Jennifer A. Chin (cswallow) wrote,
Jennifer A. Chin
cswallow

What isn't.

 Already well into February, and my rate of writing has not improved. The weather has been gray, barely wintry and yet I crave warmth and the long strings of sunshine that I know are just months away. In the meantime, I bundle up, grit my teeth and bear it on days like today when I forgot to check the weather and realize I will be biking home in the dark, and the rain, tonight.  Must stay safe.

Nan Keohane spoke here last Thursday, on leadership and learning. She recalled that when she came in as the President of Duke University, she made sure not to propose any big changes in the first three months. She choose instead to sit with a lot of people, and listen. To not make judgment or movement until she felt she understood the people and understood how her suggestion would fit the culture of the place she was in. I would like to remember that. I would also like to remember her warmth and compassion for everyone; regardless.

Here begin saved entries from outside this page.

A KEGG organism pathway
Organism: Macrococcus brunensis (Prokaryotes > Bacteria > Bacilli > Macrococcus)

## Reactions
  D-Glucose 1-phosphate <=> D-Glucose 6-phosphate (R08639, EC 5.4.2.2). Catalysed by phosphoglucomutase: MGG13_04685.
  1D-myo-Inositol 3-phosphate => myo-Inositol. 1D-myo-Inositol 3-phosphate + H2O <=> myo-Inositol + Orthophosphate (R01187, EC 3.1.3.25). Catalysed by myo-inositol-1(or 4)-monophosphatase: MGG13_04370.
  D-Glucose => D-Glucose 6-phosphate. ATP + D-Glucose <=> ADP + D-Glucose 6-phosphate (R00299, EC 2.7.1.2). Catalysed by glucokinase: MGG13_06850.

This pathway is Streptomycin biosynthesis - Macrococcus brunensis.
KEGG pathway mbru00521
Class: Metabolism > Biosynthesis of other secondary metabolites
Organism: Catellatospora chokoriensis. Proteins placed by automatic annotation (unreviewed entries).

Other members. Genes: acuC (Cch02nite_70810, A0A8J3K6B3)

Pathway: acetoin degradation (ketone degradation) in Catellatospora chokoriensis.
Acetoin degradation in Nesterenkonia sandarakina

Class: Ketone degradation. Proteins placed by automatic annotation (unreviewed entries).

Other members. Genes: BCL67_11313 (A0A2T0YGK7), HNR11_000625 (A0A7Z0E6R5)
Pathway: Retinol metabolism - Epinephelus fuscoguttatus (brown-marbled grouper)
KEGG pathway efo00830
Organism: Epinephelus fuscoguttatus (brown-marbled grouper) (Eukaryotes > Animals > Fishes > other Teleostei)
Class: Metabolism > Metabolism of cofactors and vitamins

Reactions:
beta-Carotene => Retinal. beta-Carotene + Oxygen <=> 2 Retinal (R00032, EC 1.13.11.63). Catalysed by beta-carotene 15,15'-dioxygenase: bco1 (125881481), bco1l (125884830).
Retinal => Retinoate. Retinal + NAD+ + H2O <=> Retinoate + NADH + H+ (R02123, EC 1.2.1.36). Catalysed by retinal dehydrogenase: aldh1a3 (125879741), 125889979, aldh1a2 (125899920).
Retinoate => all-trans-Retinoyl-beta-glucuronide. Retinoate + UDP-glucuronate <=> all-trans-Retinoyl-beta-glucuronide + UDP (R02902, EC 2.4.1.17). Catalysed by glucuronosyltransferase: 125878678, 125880656, 125882895, ugt5g1 (125884359), 125887163, 125890088, 125890686, 125890687, 125890783, 125890784, ugt5d1 (125898720), 125899936, 125902059, 125902577, 125902593, 125902615, 125906304.
Retinoate => all-trans-18-Hydroxyretinoic acid. Retinoate + [Reduced NADPH---hemoprotein reductase] + Oxygen <=> all-trans-18-Hydroxyretinoic acid + [Oxidized NADPH---hemoprotein reductase] + H2O (R08390, EC 1.14.14.-). Catalysed by cytochrome P450 family 26 subfamily A: cyp26a1 (125881001); cytochrome P450 family 26 subfamily B: cyp26b1 (125884433); cytochrome P450 family 26 subfamily C: cyp26c1 (125903686).
Retinoate => all-trans-4-Hydroxyretinoic acid. Retinoate + [Reduced NADPH---hemoprotein reductase] + Oxygen <=> all-trans-4-Hydroxyretinoic acid + [Oxidized NADPH---hemoprotein reductase] + H2O (R08392, EC 1.14.14.-). Catalysed by cytochrome P450 family 26 subfamily A: cyp26a1; cytochrome P450 family 26 subfamily B: cyp26b1; cytochrome P450 family 26 subfamily C: cyp26c1.
Retinal => Retinoate. Retinal + Oxygen + H2O <=> Retinoate + Hydrogen peroxide (R02125, EC 1.2.3.1). Catalysed by aldehyde oxidase: aox6 (125884896).
11-cis-Retinal <=> 11-cis-Retinol. 11-cis-Retinol + NAD+ <=> 11-cis-Retinal + NADH + H+ (R03048, EC 1.1.1.315, 1.1.1.-). Catalysed by 11-cis-retinol dehydrogenase / 3alpha-hydroxysteroid dehydrogenase: rdh5 (125892935); retinol dehydrogenase 10: rdh10a (125881548), 125890628, rdh20 (125893556).
11-cis-Retinol => 11-cis-Retinyl palmitate. Palmitoyl-CoA + 11-cis-Retinol <=> CoA + 11-cis-Retinyl palmitate (R08381, EC 2.3.1.76). Catalysed by diacylglycerol O-acyltransferase 1: 125887813, dgat1b (125893571), dgat1a (125904804).
11-cis-Retinol => 11-cis-Retinyl palmitate. Palmitoylphosphatidylcholine + 11-cis-Retinol <=> 11-cis-Retinyl palmitate + 2-Acyl-sn-glycero-3-phosphocholine (R08389, EC 2.3.1.135). Catalysed by phosphatidylcholine-retinol O-acyltransferase: 125883429, 125884286, lrata (125886067), si:dkey-30k22.5 (125886068).
11-cis-Retinal <=> 11-cis-Retinol. 11-cis-Retinol + NADP+ <=> 11-cis-Retinal + NADPH + H+ (R08380, EC 1.1.1.-). Catalysed by retinol dehydrogenase 10: rdh10a, 125890628, rdh20.
9-cis-Retinol <=> 9-cis-Retinal. 9-cis-Retinol + NAD+ <=> 9-cis-Retinal + NADH + H+ (R08382, EC 1.1.1.315). Catalysed by 11-cis-retinol dehydrogenase / 3alpha-hydroxysteroid dehydrogenase: rdh5.
9-cis-Retinal => 9-cis-Retinoic acid. 9-cis-Retinal + Oxygen + H2O <=> 9-cis-Retinoic acid + Hydrogen peroxide (R08384, EC 1.2.3.1). Catalysed by aldehyde oxidase: aox6.
9-cis-Retinal => 9-cis-Retinoic acid. 9-cis-Retinal + NAD+ + H2O <=> 9-cis-Retinoic acid + NADH + H+ (R08385, EC 1.2.1.36). Catalysed by retinal dehydrogenase: aldh1a3, 125889979, aldh1a2.
9-cis-Retinol <=> 9-cis-Retinal. 9-cis-Retinol + NADP+ <=> 9-cis-Retinal + NADPH + H+ (R08383, EC 1.1.1.-). Catalysed by dehydrogenase/reductase SDR family member 4: 125883657, dhrs4 (125883663); retinol dehydrogenase 12: si:dkey-73n8.3 (125881700), zgc:112332 (125881701), rdh12l (125881756), 125888019, crdhl (125892774), rdh12 (125901329), 125906058.
Retinol <=> Retinal. Retinol + NAD+ <=> Retinal + NADH + H+ (R02124, EC 1.1.1.1, 1.1.1.105). Catalysed by S-(hydroxymethyl)glutathione dehydrogenase / alcohol dehydrogenase: 125894038, 125894039, 125900401, 125900403, 125900406, 125900408; all-trans-retinol dehydrogenase (NAD+): 125902820; dehydrogenase/reductase SDR family member 7C: 125880055, dhrs7cb (125881015).
Retinol => Retinyl ester. Acyl-CoA + Retinol <=> CoA + Retinyl ester (R02366, EC 2.3.1.76). Catalysed by diacylglycerol O-acyltransferase 1: 125887813, dgat1b, dgat1a.
Retinyl ester => Retinol. Retinyl palmitate + H2O <=> Retinol + Hexadecanoic acid (R02368, EC 3.1.1.-). Catalysed by patatin-like phospholipase domain-containing protein 4: pnpla4 (125885084).
Retinol <=> Retinyl palmitate. Palmitoyl-CoA + Retinol <=> CoA + Retinyl palmitate (R02367, EC 2.3.1.76). Catalysed by diacylglycerol O-acyltransferase 1: 125887813, dgat1b, dgat1a.
Retinol => all-trans-13,14-Dihydroretinol. all-trans-13,14-Dihydroretinol + Acceptor <=> Retinol + Reduced acceptor (R07163, EC 1.3.99.23). Catalysed by all-trans-retinol 13,14-reductase: 125879399, retsat.2 (125879828), si:ch1073-13h15.3 (125880747).
Retinol <=> Retinal. Retinol + NADP+ <=> Retinal + NADPH + H+ (R08379, EC 1.1.1.300, 1.1.1.-). Catalysed by short-chain dehydrogenase/reductase 3: dhrs3b (125897523); dehydrogenase/reductase SDR family member 4: 125883657, dhrs4; retinol dehydrogenase 8: zmp:0000001048 (125879786), rdh8a (125879878), 125886210, zgc:109982 (125896139); retinol dehydrogenase 10: rdh10a, 125890628, rdh20; retinol dehydrogenase 12: si:dkey-73n8.3, zgc:112332, rdh12l, 125888019, crdhl, rdh12, 125906058; retinol dehydrogenase 13: 125881037.
Retinol => Retinyl ester. Phosphatidylcholine + Retinol <=> 2-Acyl-sn-glycero-3-phosphocholine + Retinyl ester (R08387, EC 2.3.1.135). Catalysed by phosphatidylcholine-retinol O-acyltransferase: 125883429, 125884286, lrata, si:dkey-30k22.5.
Retinyl ester => 11-cis-Retinol. Retinyl ester + H2O <=> 11-cis-Retinol + Fatty acid (R08388, EC 3.1.1.64). Catalysed by retinoid isomerohydrolase / lutein isomerase: 125895624, rpe65a (125902002).
Retinol => all-trans-3,4-Didehydroretinol. Retinol + 2 Reduced adrenal ferredoxin + 2 H+ + Oxygen <=> all-trans-3,4-Didehydroretinol + 2 Oxidized adrenal ferredoxin + 2 H2O (R11952, EC 1.14.19.53). Catalysed by all-trans-retinol 3,4-desaturase: cyp27c1 (125882369).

I've liked the topics of gender arising lately, through interactions with AWIB events, and with friends and speakers like Nan. I liked how Nan said: we ought to always remember that serving genders equally doesn't mean providing the same services to both genders, it means serving each gender as that gender might need to be served. She created Duke's Women's Initiative. There was a similar topic at a talk by Cait Clarke, who co-authored "The Women's Guide to Successful Negotiating." Unfortunately, Cait decided to suggest too strongly that women might want to approach the table with unique "womanly" aspects in order to be successful around men, especially, she said, older men. A good message, to accept who we are and allow ourselves to be that, but poorly communicated. She said other things, but we remembered the offense.  And of course, sharing meals and emails with my wonderful girl friends, pondering the turns and occasions of a woman's life.

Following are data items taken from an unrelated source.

# RNA biosynthesis > RNA polymerase II-dependent transcription > RNA polymerase-II phosphorylation/dephosphorylation > CTDK-I protein kinase complex > T-class cyclin regulatory component

Organism: Selaginella moellendorffii
Source: MapMan bin assignment (PLAZA 5.0)

Genes assigned to this bin (1):
- SMO364G0238

Identifier: 15.3.2.1.2
Parent terms: is a RNA biosynthesis > RNA polymerase II-dependent transcription > RNA polymerase-II phosphorylation/dephosphorylation > CTDK-I protein kinase complex
MapMan bin: RNA biosynthesis > RNA polymerase II-dependent transcription > transcription co-activation > MEDIATOR complex > head module > component MED11
Species: Salvia bowleyana
Database: MapMan bin assignment (PLAZA 5.0)
Identifier: 15.3.4.4.1.3
Parent terms: is a RNA biosynthesis > RNA polymerase II-dependent transcription > transcription co-activation > MEDIATOR complex > head module

Genes assigned to this bin (1):
- SalBow8G2682
Further reactions
* 1-Phosphatidyl-D-myo-inositol => Inositol 1-phosphate. 1-Phosphatidyl-D-myo-inositol + H2O <=> Inositol 1-phosphate + 1,2-Diacyl-sn-glycerol (R03332, EC 3.1.4.11). Catalysed by phosphatidylinositol phospholipase C, gamma-1: PLCG1; phosphatidylinositol phospholipase C, delta: PLCD1, PLCD3, PLCD4; phosphatidylinositol phospholipase C, beta: PLCB2, PLCB4, PLCB1, PLCB3; phosphatidylinositol phospholipase C, gamma-2: PLCG2; phosphatidylinositol phospholipase C, epsilon: PLCE1; phosphatidylinositol phospholipase C, zeta: PLCZ1; phosphatidylinositol phospholipase C, eta: PLCH1, PLCH2.
* Inositol 1-phosphate => myo-Inositol. Inositol 1-phosphate + H2O <=> myo-Inositol + Orthophosphate (R01185, EC 3.1.3.25). Catalysed by myo-inositol-1(or 4)-monophosphatase: IMPA1, IMPA2.
* 3-Oxopropanoate => Acetyl-CoA. 3-Oxopropanoate + CoA + NAD+ <=> Acetyl-CoA + CO2 + NADH + H+ (R00705, EC 1.2.1.18, 1.2.1.27). Catalysed by malonate-semialdehyde dehydrogenase (acetylating) / methylmalonate-semialdehyde dehydrogenase: ALDH6A1 (132231475).
* 3-Oxopropanoate => Acetyl-CoA. 3-Oxopropanoate + CoA + NADP+ <=> Acetyl-CoA + CO2 + NADPH + H+ (R00706, EC 1.2.1.18). Catalysed by malonate-semialdehyde dehydrogenase (acetylating) / methylmalonate-semialdehyde dehydrogenase: ALDH6A1.
* Glycerone phosphate => D-Glyceraldehyde 3-phosphate. D-Glyceraldehyde 3-phosphate <=> Glycerone phosphate (R01015, EC 5.3.1.1). Catalysed by triosephosphate isomerase (TIM): TPI1 (132227215).
* myo-Inositol => D-Glucuronate. myo-Inositol + Oxygen <=> D-Glucuronate + H2O (R01184, EC 1.13.99.1). Catalysed by inositol oxygenase: MIOX (132225979).
* myo-Inositol => 1-Phosphatidyl-D-myo-inositol. CDP-diacylglycerol + myo-Inositol <=> CMP + 1-Phosphatidyl-D-myo-inositol (R01802, EC 2.7.8.11). Catalysed by CDP-diacylglycerol--inositol 3-phosphatidyltransferase: CDIPT (132232767).
* 1-Phosphatidyl-D-myo-inositol => 1-Phosphatidyl-1D-myo-inositol 3-phosphate. ATP + 1-Phosphatidyl-D-myo-inositol <=> ADP + 1-Phosphatidyl-1D-myo-inositol 3-phosphate (R03362, EC 2.7.1.137, 2.7.1.154). Catalysed by phosphatidylinositol 3-kinase: PIK3C3 (132239976); phosphatidylinositol-4-phosphate 3-kinase: PIK3C2B (132220896), PIK3C2G (132227351), PIK3C2A (132241015).
* 1-Phosphatidyl-1D-myo-inositol 3-phosphate => 1-Phosphatidyl-D-myo-inositol. 1-Phosphatidyl-1D-myo-inositol 3-phosphate + H2O <=> 1-Phosphatidyl-D-myo-inositol + Orthophosphate (R03363, EC 3.1.3.64, 3.1.3.67). Catalysed by myotubularin: MTM1 (132223964); phosphatidylinositol-3,4,5-trisphosphate 3-phosphatase and dual-specificity protein phosphatase PTEN: PTEN (132214965).
* Phosphatidylinositol-3,4,5-trisphosphate => 1-Phosphatidyl-D-myo-inositol 4,5-bisphosphate. Phosphatidylinositol-3,4,5-trisphosphate + H2O <=> 1-Phosphatidyl-D-myo-inositol 4,5-bisphosphate + Orthophosphate (R04513, EC 3.1.3.67). Catalysed by phosphatidylinositol-3,4,5-trisphosphate 3-phosphatase and dual-specificity protein phosphatase PTEN: PTEN.
* 1-Phosphatidyl-D-myo-inositol 4,5-bisphosphate => 1-Phosphatidyl-1D-myo-inositol 4-phosphate. 1-Phosphatidyl-D-myo-inositol 4,5-bisphosphate + H2O <=> 1-Phosphatidyl-1D-myo-inositol 4-phosphate + Orthophosphate (R04404, EC 3.1.3.36). Catalysed by inositol polyphosphate 5-phosphatase INPP5B/F: OCRL (132224939), INPP5B (132231286); inositol polyphosphate 5-phosphatase INPP5E: INPP5E (132212574); synaptojanin: SYNJ1 (132229832), SYNJ2 (132236748).
* 1-Phosphatidyl-1D-myo-inositol 4-phosphate => 1-Phosphatidyl-1D-myo-inositol 3,4-bisphosphate. ATP + 1-Phosphatidyl-1D-myo-inositol 4-phosphate <=> ADP + 1-Phosphatidyl-1D-myo-inositol 3,4-bisphosphate (R05795, EC 2.7.1.154). Catalysed by phosphatidylinositol-4-phosphate 3-kinase: PIK3C2B, PIK3C2G, PIK3C2A.
* 1-Phosphatidyl-1D-myo-inositol 3,4-bisphosphate => 1-Phosphatidyl-1D-myo-inositol 3-phosphate. 1-Phosphatidyl-1D-myo-inositol 3,4-bisphosphate + H2O <=> 1-Phosphatidyl-1D-myo-inositol 3-phosphate + Orthophosphate (R07299, EC 3.1.3.66). Catalysed by inositol polyphosphate-4-phosphatase: INPP4A, INPP4B.
* 1-Phosphatidyl-1D-myo-inositol 3-phosphate => 1-Phosphatidyl-1D-myo-inositol 3,5-bisphosphate. ATP + 1-Phosphatidyl-1D-myo-inositol 3-phosphate <=> ADP + 1-Phosphatidyl-1D-myo-inositol 3,5-bisphosphate (R05802, EC 2.7.1.150). Catalysed by 1-phosphatidylinositol-3-phosphate 5-kinase: PIKFYVE (132238177).
* 1-Phosphatidyl-1D-myo-inositol 3,5-bisphosphate => 1-Phosphatidyl-1D-myo-inositol 5-phosphate. 1-Phosphatidyl-1D-myo-inositol 3,5-bisphosphate + H2O <=> 1-Phosphatidyl-1D-myo-inositol 5-phosphate + Orthophosphate (R10928, EC 3.1.3.95). Catalysed by myotubularin: MTM1; myotubularin-related protein 1/2: MTMR1 (132223963), MTMR2 (132240644); myotubularin-related protein 3/4: MTMR4 (132218419), MTMR3 (132222055); myotubularin-related protein 6/7/8: MTMR8 (132223568), MTMR6 (132228103), MTMR7 (132228701); myotubularin-related protein 14: MTMR14 (132215366).
* 1-Phosphatidyl-1D-myo-inositol 5-phosphate => 1-Phosphatidyl-D-myo-inositol 4,5-bisphosphate. ATP + 1-Phosphatidyl-1D-myo-inositol 5-phosphate <=> ADP + 1-Phosphatidyl-D-myo-inositol 4,5-bisphosphate (R05803, EC 2.7.1.149). Catalysed by 1-phosphatidylinositol-5-phosphate 4-kinase: PIP4K2A (132213976), PIP4K2B (132218925), PIP4K2C (132227819), 132242590.
* 1-Phosphatidyl-D-myo-inositol 4,5-bisphosphate => Phosphatidylinositol-3,4,5-trisphosphate. ATP + 1-Phosphatidyl-D-myo-inositol 4,5-bisphosphate <=> ADP + Phosphatidylinositol-3,4,5-trisphosphate (R04545, EC 2.7.1.153). Catalysed by phosphatidylinositol-4,5-bisphosphate 3-kinase catalytic subunit alpha/beta/delta: PIK3CB (132215517), PIK3CA (132230128), PIK3CD (132231710); phosphatidylinositol-4,5-bisphosphate 3-kinase catalytic subunit gamma: PIK3CG (132211119).
* Phosphatidylinositol-3,4,5-trisphosphate => 1-Phosphatidyl-1D-myo-inositol 3,4-bisphosphate. Phosphatidylinositol-3,4,5-trisphosphate + H2O <=> 1-Phosphatidyl-1D-myo-inositol 3,4-bisphosphate + Orthophosphate (R09827, EC 3.1.3.36, 3.1.3.86). Catalysed by inositol polyphosphate 5-phosphatase INPP5B/F: OCRL, INPP5B; phosphatidylinositol-3,4,5-trisphosphate 5-phosphatase 1: INPP5D (132238367); phosphatidylinositol-3,4,5-trisphosphate 5-phosphatase 2: INPPL1 (132240854); inositol polyphosphate 5-phosphatase INPP5E: INPP5E; synaptojanin: SYNJ1, SYNJ2.
* 1-Phosphatidyl-1D-myo-inositol 3,5-bisphosphate => 1-Phosphatidyl-1D-myo-inositol 3-phosphate. 1-Phosphatidyl-1D-myo-inositol 3,5-bisphosphate + H2O <=> 1-Phosphatidyl-1D-myo-inositol 3-phosphate + Orthophosphate (R12124, EC 3.1.3.-). Catalysed by phosphatidylinositol 3,5-bisphosphate 5-phosphatase: FIG4 (132237004).
* 1-Phosphatidyl-1D-myo-inositol 4-phosphate => 1-Phosphatidyl-D-myo-inositol. 1-Phosphatidyl-1D-myo-inositol 4-phosphate + H2O <=> 1-Phosphatidyl-D-myo-inositol + Orthophosphate (R11680, EC 3.1.3.-). Catalysed by phosphatidylinositol 4-phosphatase: SACM1L (132215680); phosphatidylinositol 4-phosphatase: INPP5F (132214404).
* D-myo-Inositol 1,4,5-trisphosphate => 1D-myo-Inositol 1,4-bisphosphate. D-myo-Inositol 1,4,5-trisphosphate + H2O <=> 1D-myo-Inositol 1,4-bisphosphate + Orthophosphate (R03394, EC 3.1.3.56). Catalysed by inositol polyphosphate 5-phosphatase INPP5A: INPP5A; inositol polyphosphate 5-phosphatase INPP5J/K: INPP5K, INPP5J.
* 1D-myo-Inositol 1,4-bisphosphate => myo-Inositol 4-phosphate. 1D-myo-Inositol 1,4-bisphosphate + H2O <=> myo-Inositol 4-phosphate + Orthophosphate (R03393, EC 3.1.3.57). Catalysed by inositol polyphosphate 1-phosphatase: INPP1.
* myo-Inositol 4-phosphate => myo-Inositol. myo-Inositol 4-phosphate + H2O <=> myo-Inositol + Orthophosphate (R01186, EC 3.1.3.25). Catalysed by myo-inositol-1(or 4)-monophosphatase: IMPA1, IMPA2.
* D-myo-Inositol 1,4,5-trisphosphate => 1D-myo-Inositol 1,4,5,6-tetrakisphosphate. ATP + D-myo-Inositol 1,4,5-trisphosphate <=> ADP + 1D-myo-Inositol 1,4,5,6-tetrakisphosphate (R05800, EC 2.7.1.151). Catalysed by inositol-polyphosphate multikinase: IPMK.
* 1D-myo-Inositol 1,4,5,6-tetrakisphosphate => 1D-myo-Inositol 1,3,4,5,6-pentakisphosphate. ATP + 1D-myo-Inositol 1,4,5,6-tetrakisphosphate <=> ADP + 1D-myo-Inositol 1,3,4,5,6-pentakisphosphate (R05801, EC 2.7.1.151). Catalysed by inositol-polyphosphate multikinase: IPMK.
* 1D-myo-Inositol 1,3,4,5-tetrakisphosphate => D-myo-Inositol 1,4,5-trisphosphate. 1D-myo-Inositol 1,3,4,5-tetrakisphosphate + H2O <=> D-myo-Inositol 1,4,5-trisphosphate + Orthophosphate (R03434, EC 3.1.3.62). Catalysed by multiple inositol-polyphosphate phosphatase / 2,3-bisphosphoglycerate 3-phosphatase: MINPP1 (132214962).
* 1D-myo-Inositol 1,3,4-trisphosphate => 1D-myo-Inositol 1,3,4,5-tetrakisphosphate. ATP + 1D-myo-Inositol 1,3,4-trisphosphate <=> ADP + 1D-myo-Inositol 1,3,4,5-tetrakisphosphate (R03428, EC 2.7.1.159). Catalysed by inositol-1,3,4-trisphosphate 5/6-kinase / inositol-tetrakisphosphate 1-kinase: ITPK1.
* Phytic acid => 1-Diphosinositol pentakisphosphate. ATP + Phytic acid <=> ADP + 1-Diphosinositol pentakisphosphate (R05799, EC 2.7.4.24). Catalysed by inositol-hexakisphosphate/diphosphoinositol-pentakisphosphate 1-kinase: PPIP5K2 (132233381), PPIP5K1 (132238226).
* 1-Diphosinositol pentakisphosphate => 1D-myo-Inositol 1,5-bis(diphosphate) 2,3,4,6-tetrakisphosphate. ATP + 1-Diphosinositol pentakisphosphate <=> ADP + 1D-myo-Inositol 1,5-bis(diphosphate) 2,3,4,6-tetrakisphosphate (R10548, EC 2.7.4.21). Catalysed by inositol-hexakisphosphate 5-kinase: IP6K1 (132215852), IP6K2 (132215897), IP6K3 (132237457).
* Phytic acid => 5-PP-InsP5. ATP + Phytic acid <=> ADP + 5-PP-InsP5 (R09087, EC 2.7.4.21). Catalysed by inositol-hexakisphosphate 5-kinase: IP6K1, IP6K2, IP6K3.
* 5-PP-InsP5 => 1D-myo-Inositol 1,5-bis(diphosphate) 2,3,4,6-tetrakisphosphate. ATP + 5-PP-InsP5 <=> ADP + 1D-myo-Inositol 1,5-bis(diphosphate) 2,3,4,6-tetrakisphosphate (R08964, EC 2.7.4.24). Catalysed by inositol-hexakisphosphate/diphosphoinositol-pentakisphosphate 1-kinase: PPIP5K2, PPIP5K1.
* D-myo-Inositol 1,3-bisphosphate => Inositol 1-phosphate. D-myo-Inositol 1,3-bisphosphate + H2O <=> Inositol 1-phosphate + Orthophosphate (R03330, EC 3.1.3.64). Catalysed by myotubularin: MTM1.
* 1D-myo-Inositol 3,4,5,6-tetrakisphosphate <=> 1D-myo-Inositol 1,3,4,5,6-pentakisphosphate. ATP + 1D-myo-Inositol 3,4,5,6-tetrakisphosphate <=> ADP + 1D-myo-Inositol 1,3,4,5,6-pentakisphosphate (R03479, EC 2.7.1.134). Catalysed by inositol-1,3,4-trisphosphate 5/6-kinase / inositol-tetrakisphosphate 1-kinase: ITPK1.
* D-Glucose 6-phosphate <=> 1D-myo-Inositol 3-phosphate (R07324, EC 5.5.1.4). Catalysed by myo-inositol-1-phosphate synthase: ISYNA1 (132234793).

Other things are falling away. I've forgotten what it feels like to train every day, the hug of my ballroom heels, and that music spinning into me. But Heritage is just a month away, and so I begin to plan my training schedule. I watch sleeplessness impending. I wonder, "can I do it, after all?"

I'm bored of my own writing. May I start over? Today, as perhaps always, the answer is "no." Time has run. Class now.